What you should do: The output is the lines below from the one with "XTP => Xanthosine" through the one with "dITP => 2'-Deoxyinosine", both included, printed exactly and with no other line.
*** Supplied material
# Purine metabolism - Luteolibacter sp. Populi
KEGG pathway lup00230
Organism: Luteolibacter sp. Populi (Prokaryotes > Bacteria > Verrucomicrobiota > Luteolibacter)
Only part of this genome's gene assignments is listed here.
Class: Metabolism > Nucleotide metabolism

De novo purine biosynthesis, PRPP + glutamine => IMP (module M00048, complete in this genome)
Step 1: 5-Phospho-alpha-D-ribose 1-diphosphate + L-Glutamine => 5-Phosphoribosylamine. Reaction R01072. No gene of this genome is placed on this step.
Step 2: 5-Phosphoribosylamine => 5'-Phosphoribosylglycinamide. ATP + 5-Phosphoribosylamine + Glycine <=> ADP + Orthophosphate + 5'-Phosphoribosylglycinamide (R04144, EC 6.3.4.13). Catalysed by phosphoribosylamine---glycine ligase: purD (ABWK72_23305).
Step 3: 5'-Phosphoribosylglycinamide => 5'-Phosphoribosyl-N-formylglycinamide. 10-Formyltetrahydrofolate + 5'-Phosphoribosylglycinamide <=> Tetrahydrofolate + 5'-Phosphoribosyl-N-formylglycinamide (R04325, EC 2.1.2.2). Catalysed by phosphoribosylglycinamide formyltransferase 1: purN (ABWK72_17105).
Step 4: 5'-Phosphoribosyl-N-formylglycinamide => 2-(Formamido)-N1-(5'-phosphoribosyl)acetamidine. ATP + 5'-Phosphoribosyl-N-formylglycinamide + L-Glutamine + H2O <=> ADP + Orthophosphate + 2-(Formamido)-N1-(5'-phosphoribosyl)acetamidine + L-Glutamate (R04463, EC 6.3.5.3). Catalysed by phosphoribosylformylglycinamidine synthase: ABWK72_09815.
Step 5: 2-(Formamido)-N1-(5'-phosphoribosyl)acetamidine => Aminoimidazole ribotide. ATP + 2-(Formamido)-N1-(5'-phosphoribosyl)acetamidine <=> ADP + Orthophosphate + Aminoimidazole ribotide (R04208, EC 6.3.3.1). Catalysed by phosphoribosylformylglycinamidine cyclo-ligase: purM (ABWK72_10845).
Step 6: Aminoimidazole ribotide => 5-Carboxyamino-1-(5-phospho-D-ribosyl)imidazole. Reaction R07404. No gene of this genome is placed on this step.
Step 7: 5-Carboxyamino-1-(5-phospho-D-ribosyl)imidazole <=> 1-(5-Phospho-D-ribosyl)-5-amino-4-imidazolecarboxylate (R07405, EC 5.4.99.18). Catalysed by 5-(carboxyamino)imidazole ribonucleotide mutase: purE (ABWK72_18845).
Step 8: 1-(5-Phospho-D-ribosyl)-5-amino-4-imidazolecarboxylate <=> 1-(5'-Phosphoribosyl)-5-amino-4-(N-succinocarboxamide)-imidazole. ATP + 1-(5-Phospho-D-ribosyl)-5-amino-4-imidazolecarboxylate + L-Aspartate <=> ADP + Orthophosphate + 1-(5'-Phosphoribosyl)-5-amino-4-(N-succinocarboxamide)-imidazole (R04591, EC 6.3.2.6). Catalysed by phosphoribosylaminoimidazole-succinocarboxamide synthase: purC (ABWK72_23210).
Step 9: 1-(5'-Phosphoribosyl)-5-amino-4-(N-succinocarboxamide)-imidazole <=> 1-(5'-Phosphoribosyl)-5-amino-4-imidazolecarboxamide. 1-(5'-Phosphoribosyl)-5-amino-4-(N-succinocarboxamide)-imidazole <=> Fumarate + 1-(5'-Phosphoribosyl)-5-amino-4-imidazolecarboxamide (R04559, EC 4.3.2.2). Catalysed by adenylosuccinate lyase: purB (ABWK72_10795).
Step 10: 1-(5'-Phosphoribosyl)-5-amino-4-imidazolecarboxamide => 1-(5'-Phosphoribosyl)-5-formamido-4-imidazolecarboxamide. 10-Formyltetrahydrofolate + 1-(5'-Phosphoribosyl)-5-amino-4-imidazolecarboxamide <=> Tetrahydrofolate + 1-(5'-Phosphoribosyl)-5-formamido-4-imidazolecarboxamide (R04560, EC 2.1.2.3). Catalysed by phosphoribosylaminoimidazolecarboxamide formyltransferase / IMP cyclohydrolase: purH (ABWK72_00150).
Step 11: 1-(5'-Phosphoribosyl)-5-formamido-4-imidazolecarboxamide <=> IMP. IMP + H2O <=> 1-(5'-Phosphoribosyl)-5-formamido-4-imidazolecarboxamide (R01127, EC 3.5.4.10). Catalysed by phosphoribosylaminoimidazolecarboxamide formyltransferase / IMP cyclohydrolase: purH.

Guanine ribonucleotide biosynthesis, IMP => GDP,GTP (module M00050, complete in this genome)
Step 1: IMP => Xanthosine 5'-phosphate. IMP + NAD+ + H2O <=> Xanthosine 5'-phosphate + NADH + H+ (R01130, EC 1.1.1.205). Catalysed by IMP dehydrogenase: guaB (ABWK72_22990).
Step 2: Xanthosine 5'-phosphate => GMP. ATP + Xanthosine 5'-phosphate + Ammonia <=> AMP + Diphosphate + GMP (R01230, EC 6.3.5.2). Catalysed by GMP synthase (glutamine-hydrolysing): guaA (ABWK72_22995). Alternatively: ATP + Xanthosine 5'-phosphate + L-Glutamine + H2O <=> AMP + Diphosphate + GMP + L-Glutamate (R01231, EC 6.3.5.2). Catalysed by GMP synthase (glutamine-hydrolysing): guaA.
Step 3: GMP <=> GDP. ATP + GMP <=> ADP + GDP (R00332, EC 2.7.4.8). Catalysed by guanylate kinase: gmk (ABWK72_15515).
Step 4: GDP <=> GTP. ATP + GDP <=> ADP + GTP (R00330, EC 2.7.4.6). Catalysed by nucleoside-diphosphate kinase: ndk (ABWK72_24535).

Adenine ribonucleotide biosynthesis, IMP => ADP,ATP (module M00049, complete in this genome)
Step 1: IMP => N6-(1,2-Dicarboxyethyl)-AMP. Reaction R01135. No gene of this genome is placed on this step.
Step 2: N6-(1,2-Dicarboxyethyl)-AMP => AMP. N6-(1,2-Dicarboxyethyl)-AMP <=> Fumarate + AMP (R01083, EC 4.3.2.2). Catalysed by adenylosuccinate lyase: purB.
Step 3: AMP <=> ADP. Reaction R00127 or R00333. No gene of this genome is placed on this step.
Step 4: ADP <=> ATP. ATP + NDP <=> ADP + Nucleoside triphosphate (R00331, EC 2.7.4.6). Catalysed by nucleoside-diphosphate kinase: ndk.

Purine degradation, xanthine => urea (module M00546, partly present)
Step 1: Xanthine => Urate. Xanthine + NAD+ + H2O <=> Urate + NADH + H+ (R02103, EC 1.17.1.4). Catalysed by xanthine dehydrogenase YagR molybdenum-binding subunit: paoC (ABWK72_00430); xanthine dehydrogenase large subunit: xdhB (ABWK72_18365); xanthine dehydrogenase YagT iron-sulfur-binding subunit: paoA (ABWK72_00440).
Step 2: Urate => 5-Hydroxyisourate. Urate + Oxygen + H2O <=> 5-Hydroxyisourate + Hydrogen peroxide (R02106, EC 1.7.3.3). Catalysed by urate oxidase: pucL (ABWK72_18385).
Step 3: 5-Hydroxyisourate => 5-Hydroxy-2-oxo-4-ureido-2,5-dihydro-1H-imidazole-5-carboxylate. 5-Hydroxyisourate + H2O <=> 5-Hydroxy-2-oxo-4-ureido-2,5-dihydro-1H-imidazole-5-carboxylate (R06601, EC 3.5.2.17). Catalysed by 5-hydroxyisourate hydrolase: uraH (ABWK72_18340).
Step 4: 5-Hydroxy-2-oxo-4-ureido-2,5-dihydro-1H-imidazole-5-carboxylate => (S)-Allantoin. 5-Hydroxy-2-oxo-4-ureido-2,5-dihydro-1H-imidazole-5-carboxylate <=> (S)-Allantoin + CO2 (R06604, EC 4.1.1.97). Catalysed by 2-oxo-4-hydroxy-4-carboxy-5-ureidoimidazoline decarboxylase: uraD (ABWK72_18390).
Step 5: (S)-Allantoin <=> Allantoate. (S)-Allantoin + H2O <=> Allantoate (R02425, EC 3.5.2.5). Catalysed by allantoinase: allB (ABWK72_18350).
Step 6: Allantoate <=> Urea. Reaction R02422. No gene of this genome is placed on this step.

Further reactions
  Hypoxanthine => Xanthine. Hypoxanthine + NAD+ + H2O <=> Xanthine + NADH + H+ (R01768, EC 1.17.1.4). Catalysed by xanthine dehydrogenase YagR molybdenum-binding subunit: paoC; xanthine dehydrogenase large subunit: xdhB; xanthine dehydrogenase YagT iron-sulfur-binding subunit: paoA.
  Hypoxanthine => IMP. IMP + Diphosphate <=> Hypoxanthine + 5-Phospho-alpha-D-ribose 1-diphosphate (R01132, EC 2.4.2.8). Catalysed by hypoxanthine phosphoribosyltransferase: hpt (ABWK72_24975).
  dADP <=> dATP. ATP + dADP <=> ADP + dATP (R01137, EC 2.7.4.6). Catalysed by nucleoside-diphosphate kinase: ndk.
  Xanthine => Xanthosine 5'-phosphate. Xanthosine 5'-phosphate + Diphosphate <=> Xanthine + 5-Phospho-alpha-D-ribose 1-diphosphate (R02142, EC 2.4.2.8). Catalysed by hypoxanthine phosphoribosyltransferase: hpt.
  (S)-Ureidoglycine => (S)-Ureidoglycolate. (S)-Ureidoglycine + H2O <=> (S)-Ureidoglycolate + Ammonia (R05554, EC 3.5.3.26). Catalysed by (S)-ureidoglycine aminohydrolase: allE (ABWK72_18355).
  Urea => HCO3- + Ammonia. Urea + 2 H2O <=> HCO3- + 2 Ammonia (R13420, EC 3.5.1.5). Catalysed by urease subunit alpha: ureC (ABWK72_17195).
  Guanine => GMP. GMP + Diphosphate <=> Guanine + 5-Phospho-alpha-D-ribose 1-diphosphate (R01229, EC 2.4.2.8). Catalysed by hypoxanthine phosphoribosyltransferase: hpt.
  dGDP <=> dGTP. ATP + dGDP <=> ADP + dGTP (R01857, EC 2.7.4.6). Catalysed by nucleoside-diphosphate kinase: ndk.
  dGTP => dGMP. dGTP + H2O <=> dGMP + Diphosphate (R01855, EC 3.6.1.-). Catalysed by XTP/dITP diphosphohydrolase: rdgB (ABWK72_14665).
  dGMP <=> dGDP. ATP + dGMP <=> ADP + dGDP (R02090, EC 2.7.4.8). Catalysed by guanylate kinase: gmk.
  N6-Succino-2-amino-2'-deoxyadenylate => dZMP. N6-Succino-2-amino-2'-deoxyadenylate <=> dZMP + Fumarate (R12851, EC 4.3.2.2). Catalysed by adenylosuccinate lyase: purB.
  dZMP => dZDP. dZMP + ATP <=> dZDP + ADP (R12852, EC 2.7.4.8). Catalysed by guanylate kinase: gmk.
  dZDP => dZTP. dZDP + ATP <=> dZTP + ADP (R12853, EC 2.7.4.6). Catalysed by nucleoside-diphosphate kinase: ndk.
  dGTP => Deoxyguanosine. dGTP + H2O <=> Deoxyguanosine + Triphosphate (R01856, EC 3.1.5.1). Catalysed by dGTPase: dgt (ABWK72_11005).
  IDP <=> ITP. ATP + IDP <=> ADP + ITP (R00722, EC 2.7.4.6). Catalysed by nucleoside-diphosphate kinase: ndk.
  ITP => IMP. ITP + H2O <=> IMP + Diphosphate (R00720, EC 3.6.1.66). Catalysed by XTP/dITP diphosphohydrolase: rdgB.
  XTP => Xanthosine 5'-phosphate. XTP + H2O <=> Xanthosine 5'-phosphate + Diphosphate (R02720, EC 3.6.1.66). Catalysed by XTP/dITP diphosphohydrolase: rdgB.
  dIDP <=> dITP. ATP + dIDP <=> ADP + dITP (R03530, EC 2.7.4.6). Catalysed by nucleoside-diphosphate kinase: ndk.
  dITP => 2'-Deoxyinosine 5'-phosphate. dITP + H2O <=> 2'-Deoxyinosine 5'-phosphate + Diphosphate (R03531, EC 3.6.1.66). Catalysed by XTP/dITP diphosphohydrolase: rdgB.
  Sulfate => Adenylyl sulfate. ATP + Sulfate <=> Diphosphate + Adenylyl sulfate (R00529, EC 2.7.7.4). Catalysed by sulfate adenylyltransferase subunit 1: cysN (ABWK72_13430); sulfate adenylyltransferase subunit 2: cysD (ABWK72_13435).
  Adenylyl sulfate => 3'-Phosphoadenylyl sulfate. ATP + Adenylyl sulfate <=> ADP + 3'-Phosphoadenylyl sulfate (R00509, EC 2.7.1.25). Catalysed by adenylylsulfate kinase: cysC (ABWK72_13440).

Modules complete in this genome
  De novo purine biosynthesis, PRPP + glutamine => IMP (M00048)
  Adenine ribonucleotide biosynthesis, IMP => ADP,ATP (M00049)
  Guanine ribonucleotide biosynthesis, IMP => GDP,GTP (M00050)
******
Expected output:
  XTP => Xanthosine 5'-phosphate. XTP + H2O <=> Xanthosine 5'-phosphate + Diphosphate (R02720, EC 3.6.1.66). Catalysed by XTP/dITP diphosphohydrolase: rdgB.
  dIDP <=> dITP. ATP + dIDP <=> ADP + dITP (R03530, EC 2.7.4.6). Catalysed by nucleoside-diphosphate kinase: ndk.
  dITP => 2'-Deoxyinosine 5'-phosphate. dITP + H2O <=> 2'-Deoxyinosine 5'-phosphate + Diphosphate (R03531, EC 3.6.1.66). Catalysed by XTP/dITP diphosphohydrolase: rdgB.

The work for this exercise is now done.